(Source records)
----------

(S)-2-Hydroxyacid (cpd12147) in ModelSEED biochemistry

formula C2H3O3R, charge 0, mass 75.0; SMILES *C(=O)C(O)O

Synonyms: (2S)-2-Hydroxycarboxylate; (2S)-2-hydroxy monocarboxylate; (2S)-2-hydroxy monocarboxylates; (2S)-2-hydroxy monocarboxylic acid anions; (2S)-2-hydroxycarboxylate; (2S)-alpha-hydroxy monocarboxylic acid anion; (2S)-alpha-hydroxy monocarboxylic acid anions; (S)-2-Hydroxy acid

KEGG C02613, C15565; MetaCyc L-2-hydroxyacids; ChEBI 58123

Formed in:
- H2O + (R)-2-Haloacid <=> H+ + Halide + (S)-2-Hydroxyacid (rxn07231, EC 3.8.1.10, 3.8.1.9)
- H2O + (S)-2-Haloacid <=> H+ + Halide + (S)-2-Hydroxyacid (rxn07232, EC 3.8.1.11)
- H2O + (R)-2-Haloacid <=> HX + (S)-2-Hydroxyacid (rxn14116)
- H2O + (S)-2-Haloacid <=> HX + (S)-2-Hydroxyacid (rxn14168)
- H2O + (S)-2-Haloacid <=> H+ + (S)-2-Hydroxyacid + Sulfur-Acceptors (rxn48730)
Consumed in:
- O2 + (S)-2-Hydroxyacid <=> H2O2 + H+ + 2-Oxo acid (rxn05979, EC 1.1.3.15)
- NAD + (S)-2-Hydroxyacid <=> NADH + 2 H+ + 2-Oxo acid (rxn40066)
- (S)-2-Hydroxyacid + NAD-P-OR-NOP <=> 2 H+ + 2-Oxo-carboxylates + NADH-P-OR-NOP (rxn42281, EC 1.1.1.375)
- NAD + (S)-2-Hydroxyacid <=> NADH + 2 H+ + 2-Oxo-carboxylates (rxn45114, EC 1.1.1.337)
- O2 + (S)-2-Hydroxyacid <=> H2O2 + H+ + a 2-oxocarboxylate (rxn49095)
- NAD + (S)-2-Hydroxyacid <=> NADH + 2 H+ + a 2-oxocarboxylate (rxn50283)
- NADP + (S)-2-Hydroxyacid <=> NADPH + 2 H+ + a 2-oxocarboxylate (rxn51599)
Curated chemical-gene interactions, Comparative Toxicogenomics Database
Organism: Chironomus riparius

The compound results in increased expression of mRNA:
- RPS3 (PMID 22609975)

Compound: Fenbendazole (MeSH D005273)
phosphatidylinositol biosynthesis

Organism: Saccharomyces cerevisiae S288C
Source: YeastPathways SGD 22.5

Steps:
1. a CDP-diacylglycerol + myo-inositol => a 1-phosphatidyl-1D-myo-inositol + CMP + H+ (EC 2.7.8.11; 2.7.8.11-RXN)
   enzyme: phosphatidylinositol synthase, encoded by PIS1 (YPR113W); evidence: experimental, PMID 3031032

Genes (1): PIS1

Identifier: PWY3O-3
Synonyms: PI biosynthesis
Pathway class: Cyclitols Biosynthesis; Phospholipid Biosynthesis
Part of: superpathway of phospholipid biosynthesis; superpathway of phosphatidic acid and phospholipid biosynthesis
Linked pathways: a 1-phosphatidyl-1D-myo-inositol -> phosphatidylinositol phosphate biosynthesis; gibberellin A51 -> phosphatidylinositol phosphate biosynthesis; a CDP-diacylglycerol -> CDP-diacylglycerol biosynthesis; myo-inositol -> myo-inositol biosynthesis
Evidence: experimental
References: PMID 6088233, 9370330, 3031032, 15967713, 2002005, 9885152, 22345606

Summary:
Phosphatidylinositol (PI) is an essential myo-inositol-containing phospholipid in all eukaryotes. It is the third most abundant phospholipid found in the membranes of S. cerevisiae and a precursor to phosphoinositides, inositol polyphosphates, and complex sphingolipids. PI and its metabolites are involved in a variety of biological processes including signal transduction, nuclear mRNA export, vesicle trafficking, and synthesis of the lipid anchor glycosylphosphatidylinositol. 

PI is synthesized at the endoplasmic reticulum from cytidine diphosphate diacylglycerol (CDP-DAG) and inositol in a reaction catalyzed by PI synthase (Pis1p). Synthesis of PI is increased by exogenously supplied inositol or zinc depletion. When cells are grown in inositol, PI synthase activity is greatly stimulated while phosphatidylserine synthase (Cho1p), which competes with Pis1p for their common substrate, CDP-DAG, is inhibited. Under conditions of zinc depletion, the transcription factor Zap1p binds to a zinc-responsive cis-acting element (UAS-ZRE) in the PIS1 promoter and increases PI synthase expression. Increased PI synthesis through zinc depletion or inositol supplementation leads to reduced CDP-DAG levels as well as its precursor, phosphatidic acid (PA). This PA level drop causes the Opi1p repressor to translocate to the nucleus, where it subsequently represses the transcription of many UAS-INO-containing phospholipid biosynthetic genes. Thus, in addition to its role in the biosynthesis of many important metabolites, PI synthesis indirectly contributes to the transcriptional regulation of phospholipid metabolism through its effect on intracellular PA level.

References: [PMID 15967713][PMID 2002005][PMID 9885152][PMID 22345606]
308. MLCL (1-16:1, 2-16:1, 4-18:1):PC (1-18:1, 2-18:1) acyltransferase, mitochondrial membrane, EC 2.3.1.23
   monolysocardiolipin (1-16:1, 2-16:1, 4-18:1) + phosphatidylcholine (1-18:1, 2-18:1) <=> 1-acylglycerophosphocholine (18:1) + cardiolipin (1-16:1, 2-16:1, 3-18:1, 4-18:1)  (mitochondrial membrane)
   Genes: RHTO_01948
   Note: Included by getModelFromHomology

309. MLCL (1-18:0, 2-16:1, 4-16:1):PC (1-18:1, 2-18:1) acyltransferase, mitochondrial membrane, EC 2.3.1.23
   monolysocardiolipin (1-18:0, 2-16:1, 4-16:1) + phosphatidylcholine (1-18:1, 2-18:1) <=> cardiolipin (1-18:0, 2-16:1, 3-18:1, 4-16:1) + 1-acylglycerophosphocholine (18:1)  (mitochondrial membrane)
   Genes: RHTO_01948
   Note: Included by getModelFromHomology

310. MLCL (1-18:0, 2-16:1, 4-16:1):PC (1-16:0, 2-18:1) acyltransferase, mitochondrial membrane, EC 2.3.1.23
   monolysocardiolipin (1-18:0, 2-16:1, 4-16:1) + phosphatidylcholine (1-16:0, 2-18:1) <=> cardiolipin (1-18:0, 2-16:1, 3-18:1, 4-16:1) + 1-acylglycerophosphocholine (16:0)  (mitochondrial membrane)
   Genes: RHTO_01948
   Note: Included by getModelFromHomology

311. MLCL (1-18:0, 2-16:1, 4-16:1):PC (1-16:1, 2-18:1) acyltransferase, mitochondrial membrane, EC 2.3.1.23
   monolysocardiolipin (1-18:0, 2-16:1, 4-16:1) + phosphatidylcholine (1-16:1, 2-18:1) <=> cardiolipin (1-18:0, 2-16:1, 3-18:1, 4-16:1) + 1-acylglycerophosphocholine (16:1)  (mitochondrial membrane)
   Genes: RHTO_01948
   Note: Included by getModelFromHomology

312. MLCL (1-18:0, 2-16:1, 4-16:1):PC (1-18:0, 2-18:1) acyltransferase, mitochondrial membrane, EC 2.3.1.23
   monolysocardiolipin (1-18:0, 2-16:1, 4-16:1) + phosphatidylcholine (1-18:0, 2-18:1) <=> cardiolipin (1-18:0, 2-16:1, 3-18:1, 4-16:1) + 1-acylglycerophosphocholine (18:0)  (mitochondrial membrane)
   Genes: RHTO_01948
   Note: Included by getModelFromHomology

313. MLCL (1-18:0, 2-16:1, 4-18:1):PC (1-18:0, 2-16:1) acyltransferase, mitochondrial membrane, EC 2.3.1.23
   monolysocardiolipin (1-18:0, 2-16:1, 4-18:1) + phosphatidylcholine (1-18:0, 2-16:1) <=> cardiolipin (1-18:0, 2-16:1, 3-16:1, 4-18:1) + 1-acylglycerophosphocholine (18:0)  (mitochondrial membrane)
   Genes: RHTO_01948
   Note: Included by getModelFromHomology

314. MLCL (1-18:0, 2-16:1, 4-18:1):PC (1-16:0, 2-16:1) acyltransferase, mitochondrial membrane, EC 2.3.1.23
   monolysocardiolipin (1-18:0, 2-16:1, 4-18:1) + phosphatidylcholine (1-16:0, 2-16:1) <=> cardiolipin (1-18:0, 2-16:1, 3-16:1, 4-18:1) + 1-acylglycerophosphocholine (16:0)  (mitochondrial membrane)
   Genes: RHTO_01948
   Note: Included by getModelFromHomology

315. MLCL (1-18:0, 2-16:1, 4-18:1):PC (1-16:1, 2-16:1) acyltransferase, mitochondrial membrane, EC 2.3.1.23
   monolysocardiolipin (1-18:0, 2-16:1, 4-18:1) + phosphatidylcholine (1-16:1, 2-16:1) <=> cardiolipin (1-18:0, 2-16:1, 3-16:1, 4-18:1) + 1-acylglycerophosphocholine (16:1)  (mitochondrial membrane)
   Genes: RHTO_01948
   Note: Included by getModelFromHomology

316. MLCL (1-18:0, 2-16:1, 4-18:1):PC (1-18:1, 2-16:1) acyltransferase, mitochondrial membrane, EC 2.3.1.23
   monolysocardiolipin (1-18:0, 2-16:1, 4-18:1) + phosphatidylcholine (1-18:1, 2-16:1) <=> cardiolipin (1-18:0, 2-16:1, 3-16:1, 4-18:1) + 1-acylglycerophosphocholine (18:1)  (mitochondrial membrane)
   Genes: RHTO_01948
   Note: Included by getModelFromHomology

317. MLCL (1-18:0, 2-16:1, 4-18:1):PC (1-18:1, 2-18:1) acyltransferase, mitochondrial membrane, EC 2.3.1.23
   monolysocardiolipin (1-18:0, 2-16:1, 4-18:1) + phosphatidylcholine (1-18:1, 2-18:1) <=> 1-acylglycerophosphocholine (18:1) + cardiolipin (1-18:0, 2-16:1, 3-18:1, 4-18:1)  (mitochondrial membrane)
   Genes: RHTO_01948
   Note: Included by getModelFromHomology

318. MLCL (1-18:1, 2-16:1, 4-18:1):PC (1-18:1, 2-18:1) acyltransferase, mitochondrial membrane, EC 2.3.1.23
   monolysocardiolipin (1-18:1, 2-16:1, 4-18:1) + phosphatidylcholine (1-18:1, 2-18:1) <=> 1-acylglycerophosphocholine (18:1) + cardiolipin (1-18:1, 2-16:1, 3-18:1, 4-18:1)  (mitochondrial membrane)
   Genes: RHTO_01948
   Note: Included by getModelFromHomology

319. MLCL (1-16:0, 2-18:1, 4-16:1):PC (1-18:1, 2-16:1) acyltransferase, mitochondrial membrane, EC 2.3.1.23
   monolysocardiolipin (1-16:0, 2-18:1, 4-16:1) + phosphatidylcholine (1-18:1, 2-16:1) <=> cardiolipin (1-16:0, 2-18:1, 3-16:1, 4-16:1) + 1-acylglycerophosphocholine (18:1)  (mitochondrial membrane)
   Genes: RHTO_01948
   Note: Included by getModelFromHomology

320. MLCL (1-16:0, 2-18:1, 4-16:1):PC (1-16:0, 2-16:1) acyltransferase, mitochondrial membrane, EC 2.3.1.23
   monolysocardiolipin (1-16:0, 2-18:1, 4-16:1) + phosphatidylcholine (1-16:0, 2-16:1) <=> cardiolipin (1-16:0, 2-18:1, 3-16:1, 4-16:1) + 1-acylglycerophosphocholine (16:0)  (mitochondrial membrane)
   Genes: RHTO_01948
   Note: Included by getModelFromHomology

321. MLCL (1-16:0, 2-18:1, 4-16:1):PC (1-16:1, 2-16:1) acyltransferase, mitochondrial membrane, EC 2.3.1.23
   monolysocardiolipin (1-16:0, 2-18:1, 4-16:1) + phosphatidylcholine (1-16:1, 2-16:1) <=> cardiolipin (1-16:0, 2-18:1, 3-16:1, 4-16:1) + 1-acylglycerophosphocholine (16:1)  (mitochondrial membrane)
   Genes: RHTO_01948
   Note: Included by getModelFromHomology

----------

§ WORK TASK:
Using the records above, copy word for word the line with "phosphatidylinositol biosynthesis", the line with "Part of: superpathway", and every line between them.

§ RESPONSE AREA:
phosphatidylinositol biosynthesis

Organism: Saccharomyces cerevisiae S288C
Source: YeastPathways SGD 22.5

Steps:
1. a CDP-diacylglycerol + myo-inositol => a 1-phosphatidyl-1D-myo-inositol + CMP + H+ (EC 2.7.8.11; 2.7.8.11-RXN)
   enzyme: phosphatidylinositol synthase, encoded by PIS1 (YPR113W); evidence: experimental, PMID 3031032

Genes (1): PIS1

Identifier: PWY3O-3
Synonyms: PI biosynthesis
Pathway class: Cyclitols Biosynthesis; Phospholipid Biosynthesis
Part of: superpathway of phospholipid biosynthesis; superpathway of phosphatidic acid and phospholipid biosynthesis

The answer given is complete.